Davacı, Kıdem Tazminatı Talep Etti
Bingöl 1. Asliye Hukuk Mahkemesi’nde görülen davada, bir işçi 2010 yılından itibaren Sağlık Bakanlığı bünyesinde hizmet veren bir Aile Sağlığı Merkezi’nde çalıştığını, iş sözleşmesinin haksız feshedildiğini belirterek kıdem tazminatının ödenmesini talep etti. Ancak mahkeme, Sağlık Bakanlığının işveren sıfatına sahip olmadığı gerekçesiyle davayı pasif husumet yokluğundan reddetti.
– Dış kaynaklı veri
Putative Transporters in Microvirga flocculans ATCC BAA 817
Subsystem of EMBL GEMs Microvirga flocculans ATCC BAA 817, a genome-scale metabolic model of Microvirga flocculans ATCC BAA 817. It holds 3 reactions and 1 gene.
The model file names no subsystems; reactions are grouped by the subsystem or pathway that their identifiers have in BiGG, VMH, KEGG or MetaCyc.

1. D-galactarte transport via proton symport, reversible (GALCTt2r)
   D-Galactarate [extracellular space] + H+ [extracellular space] <-> D-Galactarate [cytosol] + H+ [cytosol]

2. 4-aminobutyrate/glutamate antiport (GLUABUTt7)
   4-Aminobutanoate [cytosol] + L-Glutamate [extracellular space] <-> L-Glutamate [cytosol] + 4-Aminobutanoate [extracellular space]

3. 3-phenylpropionate transport via proton symport, reversible (PPPNt2r)
   H+ [extracellular space] + Phenylpropanoate [extracellular space] <-> H+ [cytosol] + Phenylpropanoate [cytosol]
   Genes: WP_084020824.1
Pathway: Base excision repair - Litorilituus sediminis
KEGG pathway lsd03410
Organism: Litorilituus sediminis (Prokaryotes > Bacteria > other Gammaproteobacteria > Litorilituus)
Only part of this genome's gene assignments is listed here.
Class: Genetic Information Processing > Replication and repair

[Genes]
EMK97_02945: exodeoxyribonuclease III [K01142; EC 3.1.11.2]
EMK97_01975: DNA-3-methyladenine glycosylase I [K01246; EC 3.2.2.20]
ligA (EMK97_00160): NAD-dependent DNA ligase LigA [K01972; EC 6.5.1.2]
polA (EMK97_11880): DNA polymerase I [K02335; EC 2.7.7.7]
EMK97_07620: adenine DNA glycosylase [K03575; EC 3.2.2.31]
EMK97_08400: uracil-DNA glycosylase [K03648; EC 3.2.2.27]
recJ (EMK97_15990): single-stranded-DNA-specific exonuclease [K07462; EC 3.1.-.-]
EMK97_12165: bifunctional DNA-formamidopyrimidine glycosylase/DNA-(apurinic or apyrimidinic site) lyase [K10563; EC 3.2.2.23, 4.2.99.18]
EMK97_04050: endonuclease III [K10773; EC 3.2.2.-, 4.2.99.18]
EMK97_12675: DNA-3-methyladenine glycosylase 2 family protein [K13529; EC 3.2.2.21]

Adalet Bakanlığı Temyiz Yoluna Gitti
Kesin nitelikteki bu karar, Adalet Bakanlığı tarafından kanun yararına temyiz edildi. Bakanlık temyiz dilekçesinde, aile hekimlerinin sağlık hizmeti verdikleri kişilerden herhangi bir ücret almadığını, dolayısıyla işveren sayılamayacağını ve aile sağlığı merkezlerinde çalışan personelin asıl işvereninin Sağlık Bakanlığı olduğunu savundu.
Bakanlık, “Aile hekimleri, işçi çalıştıran bir işveren değil, işveren vekili konumundadır. Davacının işvereni Sağlık Bakanlığıdır” ifadelerini kullandı.
Yargıtay: İşveren Sağlık Bakanlığıdır
Yargıtay, yaptığı değerlendirmede Sağlık Bakanlığının aile hekimlerine yaptığı ödemelerde, temizlik ve sekreterya hizmetleri gibi giderlerin de karşılandığını belirterek şu tespitte bulundu:
“Aile hekimleri çalışmaları sırasında sağlık hizmeti verdikleri kişilerden hiçbir şekilde ücret alamazlar. Bu nedenle, aile hekimlerinin işveren sıfatını taşıması mümkün değildir. Aile sağlığı merkezlerinde çalışan yardımcı personelin işvereni, Sağlık Bakanlığıdır. Aile hekimleri ise yalnızca işveren vekili konumundadır. Hal böyleyken, Mahkemece davanın esası hakkında bir karar verilmesi gerekirken, pasif husumet yokluğundan reddine karar verilmesi hatalı olmuştur.”
Kanun Yararına Bozuldu
Bu değerlendirmeler ışığında Yargıtay, yerel mahkemenin kararını kanun yararına bozdu. Ancak bu bozma, kararın hukuki sonuçlarını ortadan kaldırmayacak.
Kararın, aile sağlığı merkezlerinde çalışan işçiler açısından önemli bir emsal oluşturabileceği değerlendiriliyor.